Quiz their regulars about what motivates them to endure this exhausting ride and they will probably point to the items on their plate: a scoop of sambal chilli, a heap of stir-fried vegetables, and two juicy pieces of chicken wings.


Let's start with the chicken wing. Doused in a sizzling pool of oil, these plump wings emerge from the wok with a crisp and golden crust. That's where you can observe the quality of their batter. With an average batter, a chicken wing looks and tastes like two distinct elements, since you can clearly separate the meat from the crust. With a quality batter, like Chong Pang's, the crust is almost woven into the meat, unfurling from the first bite in satisfying crackles.


Yet, that's only the beginning. The follow up is a dizzying medley of textures and flavours, as the meat showcases its moist and tender bite, oozing buttery chicken juices with every light squeeze. No wonder they have someone permanently stationed at their fry station; these bad boys need to be constantly resupplied.


I would honestly visit Chong Pang Nasi Lemak for only their chicken wings, but they do a decent job with the rest of their nasi lemak as well. Though the coconut rice is less flavourful than before (which explains why the stall has waned in popularity), it is redeemed by their addictive sambal chilli. Packing a potent punch of umami, this robust relish empowers the mildly-flavoured rice, transforming it into a moreish plate of carbs that nudges you on despite its fiery aftertaste.

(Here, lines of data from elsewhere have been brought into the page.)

Cellular respiration > oxidative phosphorylation > NADH dehydrogenase complex > non-core modules > beta subcomplex > component NDUFB2
Lolium perenne, MapMan bin assignment (PLAZA 5.0)

Identifier: 2.4.1.4.2.2
Parent terms: is a Cellular respiration > oxidative phosphorylation > NADH dehydrogenase complex > non-core modules > beta subcomplex

Genes assigned to this bin (1):
- V3.Lp_chr7_0.1G12398
- 1-Phosphatidyl-1D-myo-inositol 4-phosphate => 1-Phosphatidyl-D-myo-inositol 4,5-bisphosphate. ATP + 1-Phosphatidyl-1D-myo-inositol 4-phosphate <=> ADP + 1-Phosphatidyl-D-myo-inositol 4,5-bisphosphate (R03469, EC 2.7.1.68). Catalysed by 1-phosphatidylinositol-4-phosphate 5-kinase: PIP5K1C (102563754), PIP5K1B (102571601), PIP5K1A (106737171).
- 1-Phosphatidyl-D-myo-inositol 4,5-bisphosphate => D-myo-Inositol 1,4,5-trisphosphate + 1,2-Diacyl-sn-glycerol. 1-Phosphatidyl-D-myo-inositol 4,5-bisphosphate + H2O <=> D-myo-Inositol 1,4,5-trisphosphate + 1,2-Diacyl-sn-glycerol (R03435, EC 3.1.4.11). Catalysed by phosphatidylinositol phospholipase C, gamma-1: PLCG1, 102574067; phosphatidylinositol phospholipase C, delta: PLCD3, PLCD1; phosphatidylinositol phospholipase C, beta: PLCB4, PLCB1, PLCB2, PLCB3; phosphatidylinositol phospholipase C, gamma-2: PLCG2; phosphatidylinositol phospholipase C, epsilon: PLCE1; phosphatidylinositol phospholipase C, zeta: PLCZ1.
- D-myo-Inositol 1,4,5-trisphosphate => 1D-myo-Inositol 1,4-bisphosphate. D-myo-Inositol 1,4,5-trisphosphate + H2O <=> 1D-myo-Inositol 1,4-bisphosphate + Orthophosphate (R03394, EC 3.1.3.56). Catalysed by inositol polyphosphate 5-phosphatase INPP5A: INPP5A (102559502).
- 1D-myo-Inositol 1,4-bisphosphate => myo-Inositol 4-phosphate. 1D-myo-Inositol 1,3,4-trisphosphate + H2O <=> D-myo-Inositol 3,4-bisphosphate + Orthophosphate (R03427, EC 3.1.3.57). Catalysed by inositol polyphosphate 1-phosphatase: INPP1 (102571874).
- myo-Inositol 4-phosphate => myo-Inositol. myo-Inositol 4-phosphate + H2O <=> myo-Inositol + Orthophosphate (R01186, EC 3.1.3.25). Catalysed by myo-inositol-1(or 4)-monophosphatase: IMPA1, IMPA2.
- D-myo-Inositol 1,4,5-trisphosphate => 1D-myo-Inositol 1,3,4,5-tetrakisphosphate. ATP + D-myo-Inositol 1,4,5-trisphosphate <=> ADP + 1D-myo-Inositol 1,3,4,5-tetrakisphosphate (R03433, EC 2.7.1.127). Catalysed by 1D-myo-inositol-triphosphate 3-kinase: ITPKB (102572270), ITPKA (102572477).
- 1D-myo-Inositol 1,3,4,5-tetrakisphosphate => 1D-myo-Inositol 1,3,4-trisphosphate. 1D-myo-Inositol 1,3,4,5-tetrakisphosphate + H2O <=> 1D-myo-Inositol 1,3,4-trisphosphate + Orthophosphate (R03430, EC 3.1.3.56). Catalysed by inositol polyphosphate 5-phosphatase INPP5A: INPP5A.
- 1D-myo-Inositol 1,3,4-trisphosphate => D-myo-Inositol 3,4-bisphosphate. 1D-myo-Inositol 1,4-bisphosphate + H2O <=> myo-Inositol 4-phosphate + Orthophosphate (R03393, EC 3.1.3.57). Catalysed by inositol polyphosphate 1-phosphatase: INPP1.
- 1D-myo-Inositol 1,3,4-trisphosphate => 1D-myo-Inositol 1,3,4,6-tetrakisphosphate. ATP + 1D-myo-Inositol 1,3,4-trisphosphate <=> ADP + 1D-myo-Inositol 1,3,4,6-tetrakisphosphate (R03429, EC 2.7.1.159). Catalysed by inositol-1,3,4-trisphosphate 5/6-kinase / inositol-tetrakisphosphate 1-kinase: ITPK1 (102575334), 109280689.
- 1D-myo-Inositol 1,3,4,6-tetrakisphosphate => 1D-myo-Inositol 1,3,4,5,6-pentakisphosphate. ATP + 1D-myo-Inositol 1,3,4,6-tetrakisphosphate <=> ADP + 1D-myo-Inositol 1,3,4,5,6-pentakisphosphate (R03478, EC 2.7.1.140). Catalysed by inositol-polyphosphate multikinase: IPMK (102574742).
- 1D-myo-Inositol 1,3,4,5,6-pentakisphosphate => Phytic acid. Phytic acid + ADP <=> 1D-myo-Inositol 1,3,4,5,6-pentakisphosphate + ATP (R05202, EC 2.7.1.158). Catalysed by inositol-pentakisphosphate 2-kinase: IPPK (102560753).
- Phytic acid => 1-Diphosinositol pentakisphosphate. ATP + Phytic acid <=> ADP + 1-Diphosinositol pentakisphosphate (R05799, EC 2.7.4.24). Catalysed by inositol-hexakisphosphate/diphosphoinositol-pentakisphosphate 1-kinase: PPIP5K2 (102570807), PPIP5K1 (106737015).
- 1-Diphosinositol pentakisphosphate => 1D-myo-Inositol 1,5-bis(diphosphate) 2,3,4,6-tetrakisphosphate. ATP + 1-Diphosinositol pentakisphosphate <=> ADP + 1D-myo-Inositol 1,5-bis(diphosphate) 2,3,4,6-tetrakisphosphate (R10548, EC 2.7.4.21). Catalysed by inositol-hexakisphosphate 5-kinase: IP6K3 (102569096), IP6K2 (102573676), IP6K1 (102576025).
- Phytic acid => 5-PP-InsP5. ATP + Phytic acid <=> ADP + 5-PP-InsP5 (R09087, EC 2.7.4.21). Catalysed by inositol-hexakisphosphate 5-kinase: IP6K3, IP6K2, IP6K1.
- 5-PP-InsP5 => 1D-myo-Inositol 1,5-bis(diphosphate) 2,3,4,6-tetrakisphosphate. ATP + 5-PP-InsP5 <=> ADP + 1D-myo-Inositol 1,5-bis(diphosphate) 2,3,4,6-tetrakisphosphate (R08964, EC 2.7.4.24). Catalysed by inositol-hexakisphosphate/diphosphoinositol-pentakisphosphate 1-kinase: PPIP5K2, PPIP5K1.
- 1D-myo-Inositol 1,3,4-trisphosphate => D-myo-Inositol 1,3-bisphosphate. 1D-myo-Inositol 1,3,4-trisphosphate + H2O <=> D-myo-Inositol 1,3-bisphosphate + Orthophosphate (R10950, EC 3.1.3.66). Catalysed by inositol polyphosphate-4-phosphatase: INPP4A (102564333), INPP4B (102575449).
- D-myo-Inositol 1,3-bisphosphate => Inositol 1-phosphate. D-myo-Inositol 1,3-bisphosphate + H2O <=> Inositol 1-phosphate + Orthophosphate (R03330, EC 3.1.3.64). Catalysed by myotubularin: MTM1 (102564445).
- 1D-myo-Inositol 1,3,4,5-tetrakisphosphate => 1D-myo-Inositol 1,3,4,5,6-pentakisphosphate. ATP + 1D-myo-Inositol 1,3,4,5-tetrakisphosphate <=> ADP + 1D-myo-Inositol 1,3,4,5,6-pentakisphosphate (R10953, EC 2.7.1.151). Catalysed by inositol-polyphosphate multikinase: IPMK.
- D-myo-Inositol 1,4,5-trisphosphate => 1D-myo-Inositol 1,4,5,6-tetrakisphosphate. ATP + D-myo-Inositol 1,4,5-trisphosphate <=> ADP + 1D-myo-Inositol 1,4,5,6-tetrakisphosphate (R05800, EC 2.7.1.151). Catalysed by inositol-polyphosphate multikinase: IPMK.
- 1D-myo-Inositol 1,4,5,6-tetrakisphosphate => 1D-myo-Inositol 1,3,4,5,6-pentakisphosphate. ATP + 1D-myo-Inositol 1,4,5,6-tetrakisphosphate <=> ADP + 1D-myo-Inositol 1,3,4,5,6-pentakisphosphate (R05801, EC 2.7.1.151). Catalysed by inositol-polyphosphate multikinase: IPMK.
- 1-Phosphatidyl-D-myo-inositol 4,5-bisphosphate => 1-Phosphatidyl-1D-myo-inositol 4-phosphate. 1-Phosphatidyl-D-myo-inositol 4,5-bisphosphate + H2O <=> 1-Phosphatidyl-1D-myo-inositol 4-phosphate + Orthophosphate (R04404, EC 3.1.3.36). Catalysed by inositol polyphosphate 5-phosphatase INPP5B/F: INPP5B (102558549), OCRL (102571633); inositol polyphosphate 5-phosphatase INPP5E: INPP5E (102566738); synaptojanin: SYNJ2 (102575458), SYNJ1 (102576848).
- 1-Phosphatidyl-1D-myo-inositol 4-phosphate => 1-Phosphatidyl-1D-myo-inositol 3,4-bisphosphate. ATP + 1-Phosphatidyl-1D-myo-inositol 4-phosphate <=> ADP + 1-Phosphatidyl-1D-myo-inositol 3,4-bisphosphate (R05795, EC 2.7.1.154). Catalysed by phosphatidylinositol-4-phosphate 3-kinase: PIK3C2B (102564420), PIK3C2A (102573536), PIK3C2G (102577227); phosphoinositide-3-kinase regulatory subunit alpha/beta/delta: PIK3R2 (102567863), PIK3R1 (102570922), PIK3R3 (106737141).
- 1-Phosphatidyl-1D-myo-inositol 3,4-bisphosphate => 1-Phosphatidyl-1D-myo-inositol 3-phosphate. D-myo-Inositol 3,4-bisphosphate + H2O <=> 1D-myo-Inositol 3-phosphate + Orthophosphate (R04372, EC 3.1.3.66). Catalysed by inositol polyphosphate-4-phosphatase: INPP4A, INPP4B.
- 1-Phosphatidyl-1D-myo-inositol 3-phosphate => 1-Phosphatidyl-D-myo-inositol. 1-Phosphatidyl-1D-myo-inositol 3-phosphate + H2O <=> 1-Phosphatidyl-D-myo-inositol + Orthophosphate (R03363, EC 3.1.3.64, 3.1.3.67). Catalysed by myotubularin: MTM1; phosphatidylinositol-3,4,5-trisphosphate 3-phosphatase and dual-specificity protein phosphatase PTEN: PTEN (102558284).
- 1-Phosphatidyl-D-myo-inositol => 1-Phosphatidyl-1D-myo-inositol 3-phosphate. ATP + 1-Phosphatidyl-D-myo-inositol <=> ADP + 1-Phosphatidyl-1D-myo-inositol 3-phosphate (R03362, EC 2.7.1.137, 2.7.1.154). Catalysed by phosphatidylinositol 3-kinase: PIK3C3 (102577320); phosphatidylinositol-4-phosphate 3-kinase: PIK3C2B, PIK3C2A, PIK3C2G; phosphoinositide-3-kinase regulatory subunit alpha/beta/delta: PIK3R2, PIK3R1, PIK3R3.
- 1-Phosphatidyl-1D-myo-inositol 3-phosphate => 1-Phosphatidyl-1D-myo-inositol 3,5-bisphosphate. ATP + 1-Phosphatidyl-1D-myo-inositol 3-phosphate <=> ADP + 1-Phosphatidyl-1D-myo-inositol 3,5-bisphosphate (R05802, EC 2.7.1.150). Catalysed by 1-phosphatidylinositol-3-phosphate 5-kinase: PIKFYVE (102568408).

As for the sides, they don't possess the wow factor of their chicken wings. In fact, it's a mixed bag of ooh's and oof's with these toppings. You can't go wrong with their sambal-coated brinjal and chunky pieces of otah but you can definitely give their doughy vegetable fritters a miss.


When it comes to nasi lemak, Chong Pang Nasi Lemak can be regarded as the few OGs in the game. That doesn't mean that their food is perfect. Or that its taste hasn't changed in the past 40 odd years. It does mean, however, that the stall deserves admiration for the steadfast commitment to the standards that they have set. And it shows in the food -- simple and unabashedly sinful food -- that they serve.